According to the Czech Statistical Office, the European country’s economy grew by 4.7% in Q3 year-on-year, against a 4.5% expansion in the previous estimate of the end of November, and its growth reached 0.7% quarter-on-quarter, compared with 0.5% predicted for November end.   


> Slovak Delegation in Mashhad

Slovakia is keen to improve its economic, social and cultural relations with Iran, said the European country’s visiting Finance Minister and Deputy Prime Minister Peter Kazimir on Monday at a joint forum attended by Slovak and Iranian economic traders in Mashhad, the capital of Khorasan Razavi Province.

According to the Slovak official, his two-day Iran visit aims to bolster economic ties in the sectors of transportation, clean energies and automotive industries.

"Iran’s considerable potential in foreign trade is one of the strengths of the country and Slovakia is determined to raise bilateral commercial trade from the current €14 million to €50 million in the next couple of years," Kazimir said.
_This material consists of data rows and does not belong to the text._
Paper: PMC2674368
Source: Rummagene, which extracts columns of genes from supplementary tables. Genes are given as human symbols even where the study used another organism, and not in the table's order.

Column: v1.xml-Table_1-Target_gene
Genes (5): CREBBP, EP300, NCOA1, NCOA2, NCOA3

Column: v1.xml-Table_3-Target_moleculeb
Genes (5): AR, CREBBP, EP300, NCOA1, NCOA2
Paper: PMC8684646 (part 7 of 11)
Source: Rummagene, which extracts columns of genes from supplementary tables. Genes are given as human symbols even where the study used another organism, and not in the table's order.

Column: 13099_2021_474_MOESM2_ESM.xlsx-G_Akkermansia_HB-ID
Caption: by FUSION. In presence/absence (P/A-HB) phenotype, 1693 genes were identified by TWAS for overall 6**2**  Additional file 2: Table S2. TWAS results for gut microbiota in sigmoid colon
Genes (13): ZNF680, MAP4K2, SPATA9, GSTP1, C5orf22, LIMD1, HSD17B13, PREX1, EEF1AKMT2, FAM89B, PJVK, IGSF5, SEMA4B

Column: 13099_2021_474_MOESM2_ESM.xlsx-G_Akkermansia_RNT-ID
Caption: by FUSION. In presence/absence (P/A-HB) phenotype, 1693 genes were identified by TWAS for overall 6**2**  Additional file 2: Table S2. TWAS results for gut microbiota in sigmoid colon
Genes (16): CYBRD1, DMGDH, SAMD12, TBL2, C1QTNF5, TAFA4, HAUS1, C2CD5, KCNN4, NPHP3, SBSPON, SFT2D1, AGRN, AP3B2, PTPN12, CAST

Column: 13099_2021_474_MOESM2_ESM.xlsx-G_Alistipes_RNT-ID
Caption: by FUSION. In presence/absence (P/A-HB) phenotype, 1693 genes were identified by TWAS for overall 6**2**  Additional file 2: Table S2. TWAS results for gut microbiota in sigmoid colon
Genes (16): OVOL2, EEF1A1, NINL, TOX, TMEM68, ADAT2, BRSK2, NUDT12, MYLK2, LRP11, POLR1H, ICE2, LRRC45, TSTD1, IFI35, PJVK

Column: 13099_2021_474_MOESM2_ESM.xlsx-G_Alloprevotella_HB-ID
Caption: by FUSION. In presence/absence (P/A-HB) phenotype, 1693 genes were identified by TWAS for overall 6**2**  Additional file 2: Table S2. TWAS results for gut microbiota in sigmoid colon
Genes (19): ITPA, NAIF1, NUP85, KCNN4, CHST15, SAMD9L, NMRAL1, FSIP2, KCNE3, CDC7, RPS28, TSPAN33, ATP5PO, DKK1, EMC2, MYO18A, C1orf174, KIF20B, PIP4K2A

Column: 13099_2021_474_MOESM2_ESM.xlsx-G_Alloprevotella_RNT-ID
Caption: by FUSION. In presence/absence (P/A-HB) phenotype, 1693 genes were identified by TWAS for overall 6**2**  Additional file 2: Table S2. TWAS results for gut microbiota in sigmoid colon
Genes (19): PPP2R2D, CORO7, ZNF467, JPH2, NDUFS5, CARD14, EMP2, LGI2, EVPL, CSNK2B, TSEN54, RTP4, TPO, GALNT17, RNF180, ENTPD6, C5orf22, MBNL1, NDUFC2

Column: 13099_2021_474_MOESM2_ESM.xlsx-G_Anaerostipes_RNT-ID
Caption: by FUSION. In presence/absence (P/A-HB) phenotype, 1693 genes were identified by TWAS for overall 6**2**  Additional file 2: Table S2. TWAS results for gut microbiota in sigmoid colon
Genes (17): CLXN, CAPNS1, LNPEP, SNAPC3, EMC1, CPNE1, TOP3A, SURF1, IFI27L2, CST3, SGCA, MOXD1, ZNF639, PACRGL, CORO7, MMS22L, MYO1E

Column: 13099_2021_474_MOESM2_ESM.xlsx-G_Bacteroides_RNT-ID
Caption: by FUSION. In presence/absence (P/A-HB) phenotype, 1693 genes were identified by TWAS for overall 6**2**  Additional file 2: Table S2. TWAS results for gut microbiota in sigmoid colon
Genes (16): ANKLE1, CER1, CCDC127, PDHX, NDUFV3, VPS8, MLH3, AOC3, CYBRD1, PSD4, CES1, IFNAR1, MAP7, PLA2R1, DRG2, MMD2

Column: 13099_2021_474_MOESM2_ESM.xlsx-G_Barnesiella_HB-ID
Caption: by FUSION. In presence/absence (P/A-HB) phenotype, 1693 genes were identified by TWAS for overall 6**2**  Additional file 2: Table S2. TWAS results for gut microbiota in sigmoid colon
Genes (18): CPSF2, NUDT13, PHYHD1, MALT1, DUSP19, ORMDL1, SH3PXD2B, EMC2, PAK4, CHD1L, NEIL2, ASB6, TRIM69, WRN, TGM1, PIK3C3, NUDT6, SYNRG

Column: 13099_2021_474_MOESM2_ESM.xlsx-G_Barnesiella_RNT-ID
Caption: by FUSION. In presence/absence (P/A-HB) phenotype, 1693 genes were identified by TWAS for overall 6**2**  Additional file 2: Table S2. TWAS results for gut microbiota in sigmoid colon
Genes (14): SLC41A3, ZSCAN31, EFHB, ACOX2, TOP3A, ZFP41, ACSM5, ZNF880, ZSCAN29, RABGGTB, ZNF132, PSORS1C2, DNAJC18, NR3C1

Column: 13099_2021_474_MOESM2_ESM.xlsx-G_Bifidobacterium_HB-ID
Caption: by FUSION. In presence/absence (P/A-HB) phenotype, 1693 genes were identified by TWAS for overall 6**2**  Additional file 2: Table S2. TWAS results for gut microbiota in sigmoid colon
Genes (19): GYG1, ACP6, PVRIG, RABGGTB, ALDH16A1, MRC1, PCDHB12, ZNF587, IRF6, TTLL2, FAM120B, STPG4, ZNF180, DROSHA, TRPV4, ZKSCAN3, GNG12, FAT3, CER1

Column: 13099_2021_474_MOESM2_ESM.xlsx-G_Bifidobacterium_RNT-ID
Caption: by FUSION. In presence/absence (P/A-HB) phenotype, 1693 genes were identified by TWAS for overall 6**2**  Additional file 2: Table S2. TWAS results for gut microbiota in sigmoid colon
Genes (11): DDX20, ARHGEF35, RNH1, CAPN8, SH2D3A, TEX2, ALDH16A1, RPP25, CSPG5, RGS14, C1QTNF5

Column: 13099_2021_474_MOESM2_ESM.xlsx-G_Blautia_RNT-ID
Caption: by FUSION. In presence/absence (P/A-HB) phenotype, 1693 genes were identified by TWAS for overall 6**2**  Additional file 2: Table S2. TWAS results for gut microbiota in sigmoid colon
Genes (10): RNASEH2B, PAM16, SMYD1, ARL17B, FHOD1, KRT24, ENTR1, SYNPR, TNN, DHRS1
Paper: PMC8854495
Source: Rummagene, which extracts columns of genes from supplementary tables. Genes are given as human symbols even where the study used another organism, and not in the table's order.

Column: fphar-13-812587.nxml--Target
Caption: targets. Finally, nine key targets were identified. The specific target information is shown in **Table 4**  The key targets of KFXYS in the treatment of CPIDNOS3NOS2ARG1MAOAODC1G6PDGSTM1GSTP1GSR
Genes (9): GSTP1, NOS2, GSTM1, G6PD, NOS3, ODC1, GSR, ARG1, MAOA

Column: DataSheet1.docx-6-Peak
Caption: Click here for additional data file
Genes (5): CYRIB, KRT32, KRT34, KRT37, KRT36
Source: Rummagene, which extracts columns of genes from supplementary tables. Genes are given as human symbols even where the study used another organism, and not in the table's order.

“Bratislava is willing to cooperate with Khorasan Razavi in the automotive industry, as the Iranian province plays an instrumental role in the Iranian automotive industry.”

Noting that Slovakia is totally dependent on foreign resources, Russia in particular, to meet its energy needs, Kazimir said Iran can become a major oil and gas exporter to the European country.

Kazimir and his accompanying 40-member trade delegation are scheduled to meet with Iran’s economy and oil ministers during the second leg of their two-day Iran visit in Tehran.